Source data >>
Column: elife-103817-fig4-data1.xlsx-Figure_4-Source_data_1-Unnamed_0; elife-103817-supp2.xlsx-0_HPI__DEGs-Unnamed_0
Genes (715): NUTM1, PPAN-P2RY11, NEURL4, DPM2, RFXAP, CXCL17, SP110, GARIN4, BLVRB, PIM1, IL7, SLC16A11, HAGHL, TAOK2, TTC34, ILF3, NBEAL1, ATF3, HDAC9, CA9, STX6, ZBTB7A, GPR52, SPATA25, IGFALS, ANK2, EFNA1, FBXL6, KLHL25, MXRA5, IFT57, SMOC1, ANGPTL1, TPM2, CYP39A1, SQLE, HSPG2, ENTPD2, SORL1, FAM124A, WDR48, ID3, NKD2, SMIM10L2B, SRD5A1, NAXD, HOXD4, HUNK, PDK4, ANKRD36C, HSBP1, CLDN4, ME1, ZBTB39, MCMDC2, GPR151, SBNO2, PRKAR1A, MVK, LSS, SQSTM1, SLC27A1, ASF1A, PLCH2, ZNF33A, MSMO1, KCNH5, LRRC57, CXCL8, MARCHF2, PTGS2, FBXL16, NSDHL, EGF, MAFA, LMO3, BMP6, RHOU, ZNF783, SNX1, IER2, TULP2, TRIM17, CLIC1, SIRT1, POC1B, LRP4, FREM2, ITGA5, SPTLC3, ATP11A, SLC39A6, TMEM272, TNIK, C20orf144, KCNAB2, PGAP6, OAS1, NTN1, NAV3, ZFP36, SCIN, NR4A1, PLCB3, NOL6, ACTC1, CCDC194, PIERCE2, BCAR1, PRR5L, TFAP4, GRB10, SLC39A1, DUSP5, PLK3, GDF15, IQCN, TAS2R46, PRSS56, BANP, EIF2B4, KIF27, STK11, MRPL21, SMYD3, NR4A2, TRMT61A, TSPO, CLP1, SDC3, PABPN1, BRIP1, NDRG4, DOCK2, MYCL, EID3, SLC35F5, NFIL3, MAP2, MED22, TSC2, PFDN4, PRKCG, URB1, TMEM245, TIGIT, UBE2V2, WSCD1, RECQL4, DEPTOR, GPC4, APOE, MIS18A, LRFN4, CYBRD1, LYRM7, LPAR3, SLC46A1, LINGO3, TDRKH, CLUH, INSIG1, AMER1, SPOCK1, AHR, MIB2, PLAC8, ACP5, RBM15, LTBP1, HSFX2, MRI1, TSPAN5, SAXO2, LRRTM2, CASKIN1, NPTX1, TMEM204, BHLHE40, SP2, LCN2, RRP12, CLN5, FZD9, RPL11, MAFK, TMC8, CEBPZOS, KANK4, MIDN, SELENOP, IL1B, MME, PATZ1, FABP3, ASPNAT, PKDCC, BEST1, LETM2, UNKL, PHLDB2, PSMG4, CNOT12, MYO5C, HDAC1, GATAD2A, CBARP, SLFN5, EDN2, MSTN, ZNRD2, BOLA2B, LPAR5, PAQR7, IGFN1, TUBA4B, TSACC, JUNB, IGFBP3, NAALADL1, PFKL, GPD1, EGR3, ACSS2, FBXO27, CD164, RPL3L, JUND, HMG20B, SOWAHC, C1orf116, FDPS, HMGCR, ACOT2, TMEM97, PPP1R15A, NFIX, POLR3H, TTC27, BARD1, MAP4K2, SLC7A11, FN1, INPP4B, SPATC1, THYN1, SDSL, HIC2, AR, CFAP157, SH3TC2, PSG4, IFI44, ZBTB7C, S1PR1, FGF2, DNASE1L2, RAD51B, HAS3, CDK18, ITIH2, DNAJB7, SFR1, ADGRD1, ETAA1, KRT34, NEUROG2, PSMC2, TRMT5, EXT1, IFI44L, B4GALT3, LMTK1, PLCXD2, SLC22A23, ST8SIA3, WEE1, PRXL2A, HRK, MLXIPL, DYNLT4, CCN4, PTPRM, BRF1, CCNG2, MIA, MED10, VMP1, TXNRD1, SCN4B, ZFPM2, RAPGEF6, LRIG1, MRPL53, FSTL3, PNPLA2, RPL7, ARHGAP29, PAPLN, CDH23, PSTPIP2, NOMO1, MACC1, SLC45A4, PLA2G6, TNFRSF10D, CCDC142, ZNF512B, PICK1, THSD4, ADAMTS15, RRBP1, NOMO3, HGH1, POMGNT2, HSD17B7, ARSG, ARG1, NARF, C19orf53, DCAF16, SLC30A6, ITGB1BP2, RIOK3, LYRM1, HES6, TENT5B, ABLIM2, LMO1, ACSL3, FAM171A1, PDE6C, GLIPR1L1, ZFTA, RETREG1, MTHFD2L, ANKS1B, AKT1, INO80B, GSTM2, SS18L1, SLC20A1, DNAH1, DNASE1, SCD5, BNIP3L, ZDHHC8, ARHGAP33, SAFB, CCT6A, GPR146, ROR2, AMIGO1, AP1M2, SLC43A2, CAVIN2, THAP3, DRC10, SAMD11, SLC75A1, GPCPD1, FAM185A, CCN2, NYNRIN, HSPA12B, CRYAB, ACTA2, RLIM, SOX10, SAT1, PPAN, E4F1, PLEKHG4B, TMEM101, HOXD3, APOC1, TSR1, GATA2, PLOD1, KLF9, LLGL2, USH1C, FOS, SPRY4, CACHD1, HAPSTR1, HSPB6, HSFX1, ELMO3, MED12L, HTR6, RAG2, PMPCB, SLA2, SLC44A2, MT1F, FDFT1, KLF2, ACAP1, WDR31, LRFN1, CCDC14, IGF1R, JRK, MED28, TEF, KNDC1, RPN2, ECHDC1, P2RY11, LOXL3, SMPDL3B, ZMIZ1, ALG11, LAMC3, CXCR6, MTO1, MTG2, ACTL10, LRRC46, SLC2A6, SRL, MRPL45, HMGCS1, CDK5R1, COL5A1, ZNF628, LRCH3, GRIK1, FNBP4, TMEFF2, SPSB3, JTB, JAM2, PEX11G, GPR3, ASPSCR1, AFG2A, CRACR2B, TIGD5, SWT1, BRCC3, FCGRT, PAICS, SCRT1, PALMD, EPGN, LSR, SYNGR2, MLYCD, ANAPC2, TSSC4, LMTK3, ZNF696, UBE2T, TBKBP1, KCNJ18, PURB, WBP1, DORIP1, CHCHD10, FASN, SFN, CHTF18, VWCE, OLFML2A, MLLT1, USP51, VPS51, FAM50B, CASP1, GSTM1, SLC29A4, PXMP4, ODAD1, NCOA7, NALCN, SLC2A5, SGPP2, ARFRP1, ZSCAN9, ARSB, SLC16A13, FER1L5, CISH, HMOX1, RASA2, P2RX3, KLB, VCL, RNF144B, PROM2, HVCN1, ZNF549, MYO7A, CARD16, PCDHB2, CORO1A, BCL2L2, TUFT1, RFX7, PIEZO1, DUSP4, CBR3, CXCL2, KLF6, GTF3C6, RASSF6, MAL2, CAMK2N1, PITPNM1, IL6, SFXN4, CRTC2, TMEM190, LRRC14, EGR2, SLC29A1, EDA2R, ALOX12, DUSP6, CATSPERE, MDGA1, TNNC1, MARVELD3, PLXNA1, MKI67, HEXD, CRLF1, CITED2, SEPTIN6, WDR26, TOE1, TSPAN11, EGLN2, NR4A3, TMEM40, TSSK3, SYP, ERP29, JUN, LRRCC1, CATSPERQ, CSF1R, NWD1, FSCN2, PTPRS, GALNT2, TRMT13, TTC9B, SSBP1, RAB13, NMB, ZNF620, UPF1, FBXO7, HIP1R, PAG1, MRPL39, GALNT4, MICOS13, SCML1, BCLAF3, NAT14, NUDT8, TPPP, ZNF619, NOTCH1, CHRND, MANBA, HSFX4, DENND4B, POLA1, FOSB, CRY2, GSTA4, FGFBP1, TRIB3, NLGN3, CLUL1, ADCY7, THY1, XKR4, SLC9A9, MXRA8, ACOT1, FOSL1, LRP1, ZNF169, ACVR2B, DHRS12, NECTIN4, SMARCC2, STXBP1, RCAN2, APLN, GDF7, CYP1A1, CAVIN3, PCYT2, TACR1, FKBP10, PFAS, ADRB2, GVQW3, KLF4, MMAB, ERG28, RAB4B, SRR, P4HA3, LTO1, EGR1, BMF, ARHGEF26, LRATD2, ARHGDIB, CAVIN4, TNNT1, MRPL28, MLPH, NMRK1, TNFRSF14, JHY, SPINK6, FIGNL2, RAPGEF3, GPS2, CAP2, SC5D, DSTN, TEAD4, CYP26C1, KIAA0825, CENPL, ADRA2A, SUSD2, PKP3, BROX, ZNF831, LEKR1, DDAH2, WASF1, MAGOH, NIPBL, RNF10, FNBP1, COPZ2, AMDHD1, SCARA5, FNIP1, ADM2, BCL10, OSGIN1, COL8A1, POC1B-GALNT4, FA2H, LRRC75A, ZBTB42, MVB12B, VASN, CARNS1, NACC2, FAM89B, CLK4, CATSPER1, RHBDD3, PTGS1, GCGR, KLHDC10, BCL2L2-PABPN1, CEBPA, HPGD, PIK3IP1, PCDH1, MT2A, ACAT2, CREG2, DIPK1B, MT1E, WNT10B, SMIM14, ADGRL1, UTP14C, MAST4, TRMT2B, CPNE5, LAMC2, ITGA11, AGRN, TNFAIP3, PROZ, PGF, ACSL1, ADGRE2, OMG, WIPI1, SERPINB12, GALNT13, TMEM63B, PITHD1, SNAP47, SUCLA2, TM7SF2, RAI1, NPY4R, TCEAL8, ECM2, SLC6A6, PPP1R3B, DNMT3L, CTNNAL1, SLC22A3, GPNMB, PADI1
--
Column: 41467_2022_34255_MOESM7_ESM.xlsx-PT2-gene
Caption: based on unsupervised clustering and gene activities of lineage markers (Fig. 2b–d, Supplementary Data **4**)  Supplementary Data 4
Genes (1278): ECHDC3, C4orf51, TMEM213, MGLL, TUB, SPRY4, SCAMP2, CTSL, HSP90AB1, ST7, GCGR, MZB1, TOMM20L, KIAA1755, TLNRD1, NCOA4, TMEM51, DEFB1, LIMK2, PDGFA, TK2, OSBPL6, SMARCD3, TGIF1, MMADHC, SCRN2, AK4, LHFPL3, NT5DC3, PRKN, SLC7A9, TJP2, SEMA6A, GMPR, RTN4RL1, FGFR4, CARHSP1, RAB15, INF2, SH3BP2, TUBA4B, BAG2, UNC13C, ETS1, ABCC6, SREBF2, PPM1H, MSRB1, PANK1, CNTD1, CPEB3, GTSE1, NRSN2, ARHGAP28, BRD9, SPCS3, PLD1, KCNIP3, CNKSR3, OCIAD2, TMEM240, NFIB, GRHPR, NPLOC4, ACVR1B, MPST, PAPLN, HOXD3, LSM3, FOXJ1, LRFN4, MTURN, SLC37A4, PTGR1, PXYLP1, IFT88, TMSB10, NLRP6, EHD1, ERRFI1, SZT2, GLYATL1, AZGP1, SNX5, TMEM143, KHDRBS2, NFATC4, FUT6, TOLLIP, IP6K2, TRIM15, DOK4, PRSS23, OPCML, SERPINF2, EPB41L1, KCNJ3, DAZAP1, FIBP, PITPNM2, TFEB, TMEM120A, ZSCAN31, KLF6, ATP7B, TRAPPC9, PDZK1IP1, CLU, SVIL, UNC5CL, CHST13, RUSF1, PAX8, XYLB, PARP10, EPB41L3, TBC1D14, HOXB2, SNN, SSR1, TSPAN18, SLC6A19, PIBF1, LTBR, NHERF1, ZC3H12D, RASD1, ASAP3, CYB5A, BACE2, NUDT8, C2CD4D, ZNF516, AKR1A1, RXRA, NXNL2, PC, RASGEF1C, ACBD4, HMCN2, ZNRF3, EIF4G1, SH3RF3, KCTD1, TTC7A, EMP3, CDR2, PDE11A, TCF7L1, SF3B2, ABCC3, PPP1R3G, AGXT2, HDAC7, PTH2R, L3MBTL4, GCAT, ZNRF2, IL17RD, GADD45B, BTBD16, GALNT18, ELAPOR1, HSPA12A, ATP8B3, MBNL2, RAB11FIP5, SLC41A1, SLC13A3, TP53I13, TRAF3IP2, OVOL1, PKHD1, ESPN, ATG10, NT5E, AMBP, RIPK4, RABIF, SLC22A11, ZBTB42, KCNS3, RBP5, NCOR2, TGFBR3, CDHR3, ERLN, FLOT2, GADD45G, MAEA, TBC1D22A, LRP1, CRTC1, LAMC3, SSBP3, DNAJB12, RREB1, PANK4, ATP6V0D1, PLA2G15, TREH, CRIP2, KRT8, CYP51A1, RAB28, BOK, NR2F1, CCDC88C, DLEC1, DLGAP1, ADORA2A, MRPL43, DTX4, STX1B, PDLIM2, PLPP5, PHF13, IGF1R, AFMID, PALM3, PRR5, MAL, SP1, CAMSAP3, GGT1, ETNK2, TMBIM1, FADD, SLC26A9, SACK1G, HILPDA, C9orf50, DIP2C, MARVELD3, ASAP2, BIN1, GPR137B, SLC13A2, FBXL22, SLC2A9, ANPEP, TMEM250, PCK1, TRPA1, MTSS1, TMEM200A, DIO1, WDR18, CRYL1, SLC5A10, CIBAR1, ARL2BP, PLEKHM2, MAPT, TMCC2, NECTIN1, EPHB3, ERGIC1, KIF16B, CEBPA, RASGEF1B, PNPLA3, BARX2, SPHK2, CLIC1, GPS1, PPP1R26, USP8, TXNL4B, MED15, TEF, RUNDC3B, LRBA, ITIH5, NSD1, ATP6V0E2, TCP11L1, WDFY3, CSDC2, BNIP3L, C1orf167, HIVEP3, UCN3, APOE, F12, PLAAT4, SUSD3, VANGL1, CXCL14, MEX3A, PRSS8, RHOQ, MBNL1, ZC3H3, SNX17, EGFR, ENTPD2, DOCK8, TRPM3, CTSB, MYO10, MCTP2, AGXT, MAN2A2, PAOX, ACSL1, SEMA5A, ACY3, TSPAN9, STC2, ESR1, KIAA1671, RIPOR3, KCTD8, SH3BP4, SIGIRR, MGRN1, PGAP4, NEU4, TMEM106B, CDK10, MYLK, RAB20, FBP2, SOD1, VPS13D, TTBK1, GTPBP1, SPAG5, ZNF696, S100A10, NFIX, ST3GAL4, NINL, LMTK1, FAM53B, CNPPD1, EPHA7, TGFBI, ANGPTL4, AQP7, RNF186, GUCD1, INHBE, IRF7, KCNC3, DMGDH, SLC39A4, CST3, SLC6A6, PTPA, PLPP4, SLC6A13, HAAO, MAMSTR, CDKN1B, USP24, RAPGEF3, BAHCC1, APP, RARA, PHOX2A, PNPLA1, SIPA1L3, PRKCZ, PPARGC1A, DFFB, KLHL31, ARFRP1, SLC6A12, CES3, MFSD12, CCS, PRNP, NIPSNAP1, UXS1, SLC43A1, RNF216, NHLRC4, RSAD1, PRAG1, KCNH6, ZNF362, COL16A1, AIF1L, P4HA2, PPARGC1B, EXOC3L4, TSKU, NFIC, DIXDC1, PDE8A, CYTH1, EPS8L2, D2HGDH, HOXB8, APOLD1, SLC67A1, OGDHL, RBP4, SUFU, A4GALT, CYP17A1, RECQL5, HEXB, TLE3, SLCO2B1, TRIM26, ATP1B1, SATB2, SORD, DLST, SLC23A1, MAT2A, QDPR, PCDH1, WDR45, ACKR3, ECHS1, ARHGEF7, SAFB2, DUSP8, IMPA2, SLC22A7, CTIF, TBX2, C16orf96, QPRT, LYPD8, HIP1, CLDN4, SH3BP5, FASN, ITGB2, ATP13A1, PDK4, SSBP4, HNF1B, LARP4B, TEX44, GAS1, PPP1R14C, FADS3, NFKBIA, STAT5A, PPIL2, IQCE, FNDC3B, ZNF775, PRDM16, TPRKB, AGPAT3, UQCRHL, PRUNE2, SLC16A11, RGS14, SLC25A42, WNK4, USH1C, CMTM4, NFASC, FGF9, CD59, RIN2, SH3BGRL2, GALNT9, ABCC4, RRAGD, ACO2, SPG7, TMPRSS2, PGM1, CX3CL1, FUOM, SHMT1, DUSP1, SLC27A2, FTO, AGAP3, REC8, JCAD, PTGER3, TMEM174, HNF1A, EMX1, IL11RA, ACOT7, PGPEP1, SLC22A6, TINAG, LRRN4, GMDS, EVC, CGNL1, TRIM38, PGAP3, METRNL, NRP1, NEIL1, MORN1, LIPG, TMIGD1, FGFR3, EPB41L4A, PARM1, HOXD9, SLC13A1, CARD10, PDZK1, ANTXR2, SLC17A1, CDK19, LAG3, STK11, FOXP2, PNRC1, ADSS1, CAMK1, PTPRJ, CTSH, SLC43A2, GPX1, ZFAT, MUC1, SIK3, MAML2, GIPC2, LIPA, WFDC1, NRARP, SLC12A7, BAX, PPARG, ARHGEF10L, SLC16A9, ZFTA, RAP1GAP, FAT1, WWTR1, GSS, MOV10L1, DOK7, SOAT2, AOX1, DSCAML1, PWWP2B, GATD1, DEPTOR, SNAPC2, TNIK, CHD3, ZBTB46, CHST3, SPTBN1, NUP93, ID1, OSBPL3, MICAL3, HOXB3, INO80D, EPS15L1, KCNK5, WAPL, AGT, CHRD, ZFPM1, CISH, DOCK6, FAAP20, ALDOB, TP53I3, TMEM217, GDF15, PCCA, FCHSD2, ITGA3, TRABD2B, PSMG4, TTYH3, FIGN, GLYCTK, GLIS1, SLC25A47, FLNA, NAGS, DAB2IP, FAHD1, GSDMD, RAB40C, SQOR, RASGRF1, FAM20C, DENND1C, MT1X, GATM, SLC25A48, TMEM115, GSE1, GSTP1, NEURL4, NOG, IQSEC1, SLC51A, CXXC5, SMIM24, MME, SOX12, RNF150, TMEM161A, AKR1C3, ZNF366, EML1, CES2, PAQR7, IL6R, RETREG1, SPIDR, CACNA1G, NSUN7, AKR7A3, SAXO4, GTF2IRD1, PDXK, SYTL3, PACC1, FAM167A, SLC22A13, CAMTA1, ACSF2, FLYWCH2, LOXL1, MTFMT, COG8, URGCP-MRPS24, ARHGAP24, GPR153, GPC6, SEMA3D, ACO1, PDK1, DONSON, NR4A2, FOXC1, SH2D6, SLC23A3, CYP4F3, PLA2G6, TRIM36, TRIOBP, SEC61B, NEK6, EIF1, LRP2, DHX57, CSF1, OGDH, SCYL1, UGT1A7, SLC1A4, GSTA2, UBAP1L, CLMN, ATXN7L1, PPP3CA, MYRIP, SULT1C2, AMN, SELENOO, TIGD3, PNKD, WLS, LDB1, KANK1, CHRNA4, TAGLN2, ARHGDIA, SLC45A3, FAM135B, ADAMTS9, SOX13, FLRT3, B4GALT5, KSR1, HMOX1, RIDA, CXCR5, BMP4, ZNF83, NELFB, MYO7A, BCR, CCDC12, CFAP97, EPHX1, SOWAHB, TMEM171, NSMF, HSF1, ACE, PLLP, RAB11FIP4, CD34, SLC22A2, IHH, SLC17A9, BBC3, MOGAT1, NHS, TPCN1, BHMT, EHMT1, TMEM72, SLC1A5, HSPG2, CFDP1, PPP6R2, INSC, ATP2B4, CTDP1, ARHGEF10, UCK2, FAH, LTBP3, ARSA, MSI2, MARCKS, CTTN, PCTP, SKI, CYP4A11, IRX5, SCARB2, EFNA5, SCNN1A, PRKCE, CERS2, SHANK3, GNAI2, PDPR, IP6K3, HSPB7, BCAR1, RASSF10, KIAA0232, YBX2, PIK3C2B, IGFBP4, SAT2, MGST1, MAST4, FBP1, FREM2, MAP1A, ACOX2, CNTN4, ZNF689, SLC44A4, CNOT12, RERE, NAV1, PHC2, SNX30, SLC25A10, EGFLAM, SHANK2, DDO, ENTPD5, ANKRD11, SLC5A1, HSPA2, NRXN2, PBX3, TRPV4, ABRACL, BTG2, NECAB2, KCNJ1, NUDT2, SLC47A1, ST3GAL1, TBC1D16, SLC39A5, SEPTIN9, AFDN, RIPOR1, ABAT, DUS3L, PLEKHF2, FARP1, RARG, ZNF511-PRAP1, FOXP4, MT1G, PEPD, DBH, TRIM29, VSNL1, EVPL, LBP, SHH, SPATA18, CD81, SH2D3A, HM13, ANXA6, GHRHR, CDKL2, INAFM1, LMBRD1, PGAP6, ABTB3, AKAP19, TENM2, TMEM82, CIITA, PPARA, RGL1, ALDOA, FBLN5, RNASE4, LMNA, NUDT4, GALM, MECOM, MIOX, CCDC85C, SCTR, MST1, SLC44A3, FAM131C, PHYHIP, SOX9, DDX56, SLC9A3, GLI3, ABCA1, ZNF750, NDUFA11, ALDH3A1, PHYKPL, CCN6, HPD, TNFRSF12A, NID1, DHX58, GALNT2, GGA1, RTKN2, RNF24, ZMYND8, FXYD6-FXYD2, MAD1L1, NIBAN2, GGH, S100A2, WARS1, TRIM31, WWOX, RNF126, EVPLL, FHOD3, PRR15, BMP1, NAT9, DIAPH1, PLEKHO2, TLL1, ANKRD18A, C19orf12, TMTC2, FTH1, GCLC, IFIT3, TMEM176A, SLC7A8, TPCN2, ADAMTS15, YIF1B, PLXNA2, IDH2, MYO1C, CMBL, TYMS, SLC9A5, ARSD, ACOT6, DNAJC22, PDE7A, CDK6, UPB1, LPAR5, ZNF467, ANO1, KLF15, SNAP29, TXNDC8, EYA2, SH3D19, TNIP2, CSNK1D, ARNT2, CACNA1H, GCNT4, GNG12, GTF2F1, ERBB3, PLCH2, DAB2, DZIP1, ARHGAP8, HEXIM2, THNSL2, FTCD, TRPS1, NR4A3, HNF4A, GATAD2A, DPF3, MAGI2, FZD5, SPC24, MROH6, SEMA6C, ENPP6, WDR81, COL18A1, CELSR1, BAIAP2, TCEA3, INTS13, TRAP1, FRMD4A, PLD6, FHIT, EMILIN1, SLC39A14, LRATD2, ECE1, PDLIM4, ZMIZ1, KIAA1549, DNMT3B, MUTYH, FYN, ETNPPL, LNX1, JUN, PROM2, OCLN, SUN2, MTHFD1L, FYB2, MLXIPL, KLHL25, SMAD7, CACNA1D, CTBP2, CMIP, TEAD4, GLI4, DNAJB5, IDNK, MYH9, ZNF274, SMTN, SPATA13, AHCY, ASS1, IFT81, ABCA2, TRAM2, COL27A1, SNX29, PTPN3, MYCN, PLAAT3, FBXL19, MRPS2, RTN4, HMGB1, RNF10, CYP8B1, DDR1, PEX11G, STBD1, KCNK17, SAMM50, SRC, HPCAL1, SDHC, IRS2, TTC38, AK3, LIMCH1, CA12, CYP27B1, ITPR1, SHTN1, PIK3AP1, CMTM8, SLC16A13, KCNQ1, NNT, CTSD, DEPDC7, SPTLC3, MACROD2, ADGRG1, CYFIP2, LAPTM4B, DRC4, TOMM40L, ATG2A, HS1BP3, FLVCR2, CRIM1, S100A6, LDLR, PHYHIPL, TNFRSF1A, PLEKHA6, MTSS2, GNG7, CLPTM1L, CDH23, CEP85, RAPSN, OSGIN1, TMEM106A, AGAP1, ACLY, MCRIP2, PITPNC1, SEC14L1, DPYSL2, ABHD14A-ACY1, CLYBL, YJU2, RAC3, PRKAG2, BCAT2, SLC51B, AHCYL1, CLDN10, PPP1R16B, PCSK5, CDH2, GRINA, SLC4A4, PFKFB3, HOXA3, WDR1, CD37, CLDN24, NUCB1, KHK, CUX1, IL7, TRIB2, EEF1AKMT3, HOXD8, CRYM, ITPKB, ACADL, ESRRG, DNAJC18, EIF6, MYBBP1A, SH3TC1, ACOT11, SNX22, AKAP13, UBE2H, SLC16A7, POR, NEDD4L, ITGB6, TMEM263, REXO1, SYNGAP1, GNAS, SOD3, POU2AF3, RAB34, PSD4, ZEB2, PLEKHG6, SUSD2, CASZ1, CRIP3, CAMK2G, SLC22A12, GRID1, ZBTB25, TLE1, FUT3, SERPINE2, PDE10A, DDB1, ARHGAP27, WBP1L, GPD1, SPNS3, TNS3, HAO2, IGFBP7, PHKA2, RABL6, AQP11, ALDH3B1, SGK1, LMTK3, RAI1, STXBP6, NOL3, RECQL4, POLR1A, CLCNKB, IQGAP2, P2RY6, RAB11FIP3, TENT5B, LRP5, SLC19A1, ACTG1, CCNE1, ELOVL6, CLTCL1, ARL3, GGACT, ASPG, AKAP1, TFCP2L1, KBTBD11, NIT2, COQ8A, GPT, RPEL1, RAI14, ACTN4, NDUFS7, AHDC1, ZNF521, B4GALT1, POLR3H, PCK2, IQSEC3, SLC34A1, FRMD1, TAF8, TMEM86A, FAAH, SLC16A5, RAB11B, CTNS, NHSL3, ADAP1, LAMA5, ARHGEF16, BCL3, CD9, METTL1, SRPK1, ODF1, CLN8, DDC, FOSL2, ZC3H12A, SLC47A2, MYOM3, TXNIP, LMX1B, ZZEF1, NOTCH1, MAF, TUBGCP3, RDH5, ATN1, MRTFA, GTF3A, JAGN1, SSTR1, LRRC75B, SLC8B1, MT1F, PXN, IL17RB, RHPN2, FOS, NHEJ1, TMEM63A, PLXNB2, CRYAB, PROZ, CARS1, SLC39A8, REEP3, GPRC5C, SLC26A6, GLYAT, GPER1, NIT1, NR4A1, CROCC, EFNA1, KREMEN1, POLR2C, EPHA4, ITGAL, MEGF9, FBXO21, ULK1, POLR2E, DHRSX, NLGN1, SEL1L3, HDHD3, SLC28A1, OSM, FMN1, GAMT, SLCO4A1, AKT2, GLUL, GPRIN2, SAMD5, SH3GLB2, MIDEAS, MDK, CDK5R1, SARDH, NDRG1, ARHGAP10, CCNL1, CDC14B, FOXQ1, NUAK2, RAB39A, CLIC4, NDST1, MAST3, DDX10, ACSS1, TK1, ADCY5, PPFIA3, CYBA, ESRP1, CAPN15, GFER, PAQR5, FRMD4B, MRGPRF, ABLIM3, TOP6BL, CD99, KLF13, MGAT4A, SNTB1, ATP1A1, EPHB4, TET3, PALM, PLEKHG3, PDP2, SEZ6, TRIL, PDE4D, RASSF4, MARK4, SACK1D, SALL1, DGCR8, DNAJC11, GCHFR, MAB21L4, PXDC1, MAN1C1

What to work on >> Print exactly the lines above, between the one holding "Column: 41467_2022_34255_MOESM7_ESM.xlsx-PT2-gene" and the one holding "Caption: based on", inclusive, and nothing besides.

Completed task >>
Column: 41467_2022_34255_MOESM7_ESM.xlsx-PT2-gene
Caption: based on unsupervised clustering and gene activities of lineage markers (Fig. 2b–d, Supplementary Data **4**)  Supplementary Data 4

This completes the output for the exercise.